"""

Path2Models BMID000000140828: Amino sugar and nucleotide sugar metabolism
Organism: Erwinia amylovora (strain CFBP1430)
35 reactions and 56 genes.
The model assigns no subsystems; reactions are grouped by the KEGG pathway of their KEGG reaction. Arrows are two-way because the pipeline did not curate directions.

reaction | equation | compartment | EC | gene rule | PMID
UDP-glucose 4-epimerase | UDP-D-glucose(2-) <-> UDP-alpha-D-galactose | intracellular | 5.1.3.2 | EAMY_2237 or EAMY_2240 or MetaCyc_GCM3_2293_MONOMER or MetaCyc_GCM3_3326_MONOMER | -
UDP-glucose:alpha-D-galactose-1-phosphate uridylyltransferase | alpha-D-galactose 1-phosphate(2-) + UDP-D-glucose(2-) <-> alpha-D-glucose 1-phosphate(2-) + UDP-alpha-D-galactose | intracellular | 2.7.7.12 | EAMY_1192 or MetaCyc_GCM3_1245_MONOMER | -
alpha-D-Glucose 1-phosphate 1,6-phosphomutase | alpha-D-glucose 6-phosphate(2-) <-> alpha-D-glucose 1-phosphate(2-) | intracellular | 5.4.2.10, 5.4.2.2, 5.4.2.5, 5.4.2.6, 5.4.2.8 | EAMY_1153 or MetaCyc_GCM3_1202_MONOMER | -
UTP:alpha-D-glucose-1-phosphate uridylyltransferase | H(+) + diphosphate(3-) + UDP-D-glucose(2-) <-> H(+) + UTP (3-) + alpha-D-glucose 1-phosphate(2-) | intracellular | 2.7.7.9 | EAMY_1962 or EAMY_2241 or MetaCyc_GCM3_2013_MONOMER or MetaCyc_GCM3_2294_MONOMER | -
ATP:alpha-D-glucose-1-phosphate adenylyltransferase | H(+) + ATP + alpha-D-glucose 1-phosphate(2-) <-> diphosphate(3-) + ADP-D-glucose | intracellular | 2.7.7.27 | EAMY_3467 or MetaCyc_GCM3_3535_MONOMER | -
UTP:N-acetyl-alpha-D-glucosamine-1-phosphate uridylyltransferase | H(+) + diphosphate(3-) + UDP-N-acetyl-alpha-D-glucosamine(2-) <-> H(+) + UTP (3-) + N-acetyl-alpha-D-glucosamine 1-phosphate(2-) | intracellular | 2.7.7.23 | EAMY_3699 or MetaCyc_GCM3_3764_MONOMER | -
Acetyl-CoA:D-glucosamine-1-phosphate N-acetyltransferase | H(+) + CoA + N-acetyl-alpha-D-glucosamine 1-phosphate(2-) <-> acetyl-CoA(4-) + alpha-D-glucosamine 1-phosphate(1-) | intracellular | 2.3.1.157 | EAMY_3699 or MetaCyc_GCM3_3764_MONOMER | -
acetyl-CoA:D-glucosamine-6-phosphate N-acetyltransferase | H(+) + CoA + N-acetyl-D-glucosamine 6-phosphate <-> acetyl-CoA(4-) + 2-ammonio-2-deoxy-D-glucopyranose 6-phosphate(1-) | intracellular | 2.3.1.4 | EAMY_1142 | -
L-glutamine:D-fructose-6-phosphate isomerase (deaminating) | L-glutamine zwitterion + beta-D-fructofuranose 6-phosphate(2-) <-> 2-ammonio-2-deoxy-D-glucopyranose 6-phosphate(1-) + L-glutamate | intracellular | 2.6.1.16 | EAMY_3698 or EAMY_1143 or EAMY_1526 or MetaCyc_GCM3_922_MONOMER or MetaCyc_GCM3_3763_MONOMER | -
D-glucosamine-6-phosphate aminohydrolase (ketol isomerizing) | H2O + 2-ammonio-2-deoxy-D-glucopyranose 6-phosphate(1-) <-> NH4(+) + beta-D-fructofuranose 6-phosphate(2-) | intracellular | 3.5.99.6 | EAMY_1143 or EAMY_1526 or EAMY_3698 or MetaCyc_GCM3_1192_MONOMER | -
alpha-D-Glucose 6-phosphate ketol-isomerase | beta-D-fructofuranose 6-phosphate(2-) <-> alpha-D-glucose 6-phosphate(2-) | intracellular | 5.3.1.9 | EAMY_3338 or MetaCyc_GCM3_3404_MONOMER | -
Protein-N(pai)-phosphohistidine:sugar N(pai)-phosphotransferase | 2 H(+) + alpha-D-glucose 6-phosphate(2-) + Protein histidine <-> D-glucopyranose + Protein N(pi)-phospho-L-histidine | intracellular | 2.7.1.69 | EAMY_1482 or EAMY_2487 | -
Protein-N(pai)-phosphohistidine:sugar N(pai)-phosphotransferase | 2 H(+) + N-acetyl-beta-muramate 6-phosphate + Protein histidine <-> N-acetylmuramate + Protein N(pi)-phospho-L-histidine | intracellular | 2.7.1.69 | EAMY_2487 | -
Protein-N(pai)-phosphohistidine:sugar N(pai)-phosphotransferase | 2 H(+) + N-acetyl-D-glucosamine 6-phosphate + Protein histidine <-> N-acetyl-D-glucosamine + Protein N(pi)-phospho-L-histidine | intracellular | 2.7.1.69 | EAMY_1144 | -
D-Mannitol:NAD+ 2-oxidoreductase | H(+) + N-acetyl-D-glucosamine 6-phosphate + ADP <-> N-acetyl-D-glucosamine + ATP | intracellular | 2.7.1.59 | EAMY_1525 | -
chitobiose N-acetylglucosaminohydrolase | N,N'-diacetylchitobiose + H2O <-> 2 N-acetyl-D-glucosamine | intracellular | 3.2.1.52 | EAMY_0363 or EAMY_1487 or MetaCyc_GCM3_391_MONOMER or MetaCyc_GCM3_1541_MONOMER | -
ATP:alpha-D-glucose 6-phosphotransferase | H(+) + alpha-D-glucose 6-phosphate(2-) + ADP <-> ATP + alpha-D-glucose | intracellular | 2.7.1.1, 2.7.1.2 | EAMY_2468 | -
Polyphosphate:D-glucose 6-phosphotransferase | an oligophosphate + alpha-D-glucose <-> an oligophosphate + alpha-D-glucose 6-phosphate(2-) | intracellular | 2.7.1.63 | EAMY_2468 | -
ATP:D-fructose 6-phosphotransferase | H(+) + ADP + beta-D-fructofuranose 6-phosphate(2-) <-> beta-D-fructofuranose + ATP | intracellular | 2.7.1.1, 2.7.1.4 | EAMY_1618 or MetaCyc_GCM3_1672_MONOMER | -
N-Acetyl-D-glucosamine-6-phosphate amidohydrolase | H2O + N-acetyl-D-glucosamine 6-phosphate <-> acetate + 2-ammonio-2-deoxy-D-glucopyranose 6-phosphate(1-) | intracellular | 3.5.1.25 | EAMY_1142 or MetaCyc_GCM3_1191_MONOMER | -
D-Glucosamine 1-phosphate 1,6-phosphomutase | alpha-D-glucosamine 1-phosphate(1-) <-> 2-ammonio-2-deoxy-D-glucopyranose 6-phosphate(1-) | intracellular | 5.4.2.10, 5.4.2.2 | EAMY_0344 or MetaCyc_GCM3_370_MONOMER | -
R07659 | UDP-4-amino-4-deoxy-beta-L-arabinose + 2-oxoglutarate <-> UDP-beta-L-threo-pentopyranos-4-ulose(2-) + L-glutamate | intracellular | 2.6.1.87 | EAMY_1084 or MetaCyc_GCM3_657_MONOMER or MetaCyc_GCM3_1128_MONOMER | -
R07658 | NAD(+) + UDP-alpha-D-glucuronate(3-) <-> NADH(2-) + CO(2) + UDP-beta-L-threo-pentopyranos-4-ulose(2-) | intracellular | 1.1.1.305 | EAMY_1085 or MetaCyc_GCM3_1129_MONOMER | -
UDP-glucose:NAD+ 6-oxidoreductase | H2O + UDP-D-glucose(2-) + 2 NAD(+) <-> 3 H(+) + 2 NADH(2-) + UDP-alpha-D-glucuronate(3-) | intracellular | 1.1.1.22 | EAMY_1961 | -
UDP-N-acetyl-D-mannosamine:NAD+ 1-oxidoreductase | H2O + 2 NAD(+) + UDP-N-acetyl-alpha-D-mannosamine <-> 3 H(+) + 2 NADH(2-) + UDP-N-acetyl-alpha-D-mannosaminouronate | intracellular | 1.1.1.336 | EAMY_0174 | -
UDP-N-acetylmuramate:NADP+ oxidoreductase | H(+) + NADH(2-) + UDP-N-acetyl-3-O-(1-carboxylatovinyl)-alpha-D-glucosamine <-> UDP-N-acetyl-alpha-D-muramate + NAD(+) | intracellular | 1.1.1.158 | EAMY_0228 | -
UDP-N-acetylmuramate:NADP+ oxidoreductase | H(+) + UDP-N-acetyl-3-O-(1-carboxylatovinyl)-alpha-D-glucosamine + NADPH <-> NADP(+) + UDP-N-acetyl-alpha-D-muramate | intracellular | 1.1.1.158 | EAMY_0228 or MetaCyc_GCM3_244_MONOMER | -
UDP-glucuronate 4-epimerase | UDP-alpha-D-galacturonate <-> UDP-alpha-D-glucuronate(3-) | intracellular | 5.1.3.6 | EAMY_1960 | -
UTP:alpha-D-galactose-1-phosphate uridylyltransferase | H(+) + diphosphate(3-) + UDP-alpha-D-galactose <-> H(+) + UTP (3-) + alpha-D-galactose 1-phosphate(2-) | intracellular | 2.7.7.10 | EAMY_1192 or MetaCyc_GCM3_1245_MONOMER | -
ATP:D-galactose 1-phosphotransferase | H(+) + alpha-D-galactose 1-phosphate(2-) + ADP <-> ATP + D-galactopyranose | intracellular | 2.7.1.6 | EAMY_1191 | -
UDP-N-acetyl-D-glucosamine 2-epimerase | H2O + UDP-N-acetyl-alpha-D-glucosamine(2-) <-> H(+) + UDP + N-acetyl-alpha-D-mannosamine | intracellular | 3.2.1.-, 3.2.1.183, 5.1.3.14 | EAMY_0173 or MetaCyc_GCM3_180_MONOMER | -
R07660 | H(+) + UDP-4-deoxy-4-formamido-beta-L-arabinose + (6S)-5,6,7,8-tetrahydrofolate <-> UDP-4-amino-4-deoxy-beta-L-arabinose + 10-formyltetrahydrofolate(2-) | intracellular | 2.1.2.13 | EAMY_1085 or MetaCyc_GCM3_1129_MONOMER | -
UDP-N-acetyl-D-glucosamine 2-epimerase | UDP-N-acetyl-alpha-D-glucosamine(2-) <-> UDP-N-acetyl-alpha-D-mannosamine | intracellular | 5.1.3.14 | EAMY_0173 or MetaCyc_GCM3_180_MONOMER | -
Phosphoenolpyruvate:UDP-N-acetyl-D-glucosamine 1-carboxyvinyl-transferase | UDP-N-acetyl-alpha-D-glucosamine(2-) + phosphoenolpyruvate <-> UDP-N-acetyl-3-O-(1-carboxylatovinyl)-alpha-D-glucosamine + phosphate | intracellular | 2.5.1.7 | EAMY_0329 or MetaCyc_GCM3_355_MONOMER | -
N-acetylmuramate 6-phosphate hydro-lyase (N-acetyl-D-glucosamine 6-phosphate forming) | (R)-lactate + N-acetyl-D-glucosamine 6-phosphate <-> N-acetyl-beta-muramate 6-phosphate + H2O | intracellular | 4.2.1.126 | EAMY_2614 or MetaCyc_GCM3_2672_MONOMER | -

Genes: EAMY_1482, EAMY_2487, EAMY_3338, MetaCyc_GCM3_3404_MONOMER, EAMY_1153, MetaCyc_GCM3_1202_MONOMER, EAMY_2468, EAMY_1962, EAMY_2241, MetaCyc_GCM3_2013_MONOMER, MetaCyc_GCM3_2294_MONOMER, EAMY_1961, EAMY_1618, MetaCyc_GCM3_1672_MONOMER, EAMY_2237, EAMY_2240, MetaCyc_GCM3_2293_MONOMER, MetaCyc_GCM3_3326_MONOMER, EAMY_1192, MetaCyc_GCM3_1245_MONOMER, EAMY_1191, EAMY_3698, EAMY_1143, EAMY_1526, MetaCyc_GCM3_922_MONOMER, MetaCyc_GCM3_3763_MONOMER, EAMY_1960, EAMY_3467, MetaCyc_GCM3_3535_MONOMER, EAMY_1525, EAMY_3699, MetaCyc_GCM3_3764_MONOMER, EAMY_0173, MetaCyc_GCM3_180_MONOMER, MetaCyc_GCM3_1192_MONOMER, EAMY_1142, MetaCyc_GCM3_1191_MONOMER, EAMY_0344, MetaCyc_GCM3_370_MONOMER, EAMY_1084, MetaCyc_GCM3_657_MONOMER, MetaCyc_GCM3_1128_MONOMER, EAMY_1085, MetaCyc_GCM3_1129_MONOMER, EAMY_0174, EAMY_0329, MetaCyc_GCM3_355_MONOMER, EAMY_0228, MetaCyc_GCM3_244_MONOMER, EAMY_2614, MetaCyc_GCM3_2672_MONOMER, EAMY_0363, EAMY_1487, MetaCyc_GCM3_391_MONOMER, MetaCyc_GCM3_1541_MONOMER, EAMY_1144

"""

> Problem:
Once you find the line containing "diphosphate(3-) + UDP-N-acetyl-alpha-D-glucosamine(2-)", stop: reproduce exactly that line and every line of the data before it, and nothing else.

> Expected answer:
Path2Models BMID000000140828: Amino sugar and nucleotide sugar metabolism
Organism: Erwinia amylovora (strain CFBP1430)
35 reactions and 56 genes.
The model assigns no subsystems; reactions are grouped by the KEGG pathway of their KEGG reaction. Arrows are two-way because the pipeline did not curate directions.

reaction | equation | compartment | EC | gene rule | PMID
UDP-glucose 4-epimerase | UDP-D-glucose(2-) <-> UDP-alpha-D-galactose | intracellular | 5.1.3.2 | EAMY_2237 or EAMY_2240 or MetaCyc_GCM3_2293_MONOMER or MetaCyc_GCM3_3326_MONOMER | -
UDP-glucose:alpha-D-galactose-1-phosphate uridylyltransferase | alpha-D-galactose 1-phosphate(2-) + UDP-D-glucose(2-) <-> alpha-D-glucose 1-phosphate(2-) + UDP-alpha-D-galactose | intracellular | 2.7.7.12 | EAMY_1192 or MetaCyc_GCM3_1245_MONOMER | -
alpha-D-Glucose 1-phosphate 1,6-phosphomutase | alpha-D-glucose 6-phosphate(2-) <-> alpha-D-glucose 1-phosphate(2-) | intracellular | 5.4.2.10, 5.4.2.2, 5.4.2.5, 5.4.2.6, 5.4.2.8 | EAMY_1153 or MetaCyc_GCM3_1202_MONOMER | -
UTP:alpha-D-glucose-1-phosphate uridylyltransferase | H(+) + diphosphate(3-) + UDP-D-glucose(2-) <-> H(+) + UTP (3-) + alpha-D-glucose 1-phosphate(2-) | intracellular | 2.7.7.9 | EAMY_1962 or EAMY_2241 or MetaCyc_GCM3_2013_MONOMER or MetaCyc_GCM3_2294_MONOMER | -
ATP:alpha-D-glucose-1-phosphate adenylyltransferase | H(+) + ATP + alpha-D-glucose 1-phosphate(2-) <-> diphosphate(3-) + ADP-D-glucose | intracellular | 2.7.7.27 | EAMY_3467 or MetaCyc_GCM3_3535_MONOMER | -
UTP:N-acetyl-alpha-D-glucosamine-1-phosphate uridylyltransferase | H(+) + diphosphate(3-) + UDP-N-acetyl-alpha-D-glucosamine(2-) <-> H(+) + UTP (3-) + N-acetyl-alpha-D-glucosamine 1-phosphate(2-) | intracellular | 2.7.7.23 | EAMY_3699 or MetaCyc_GCM3_3764_MONOMER | -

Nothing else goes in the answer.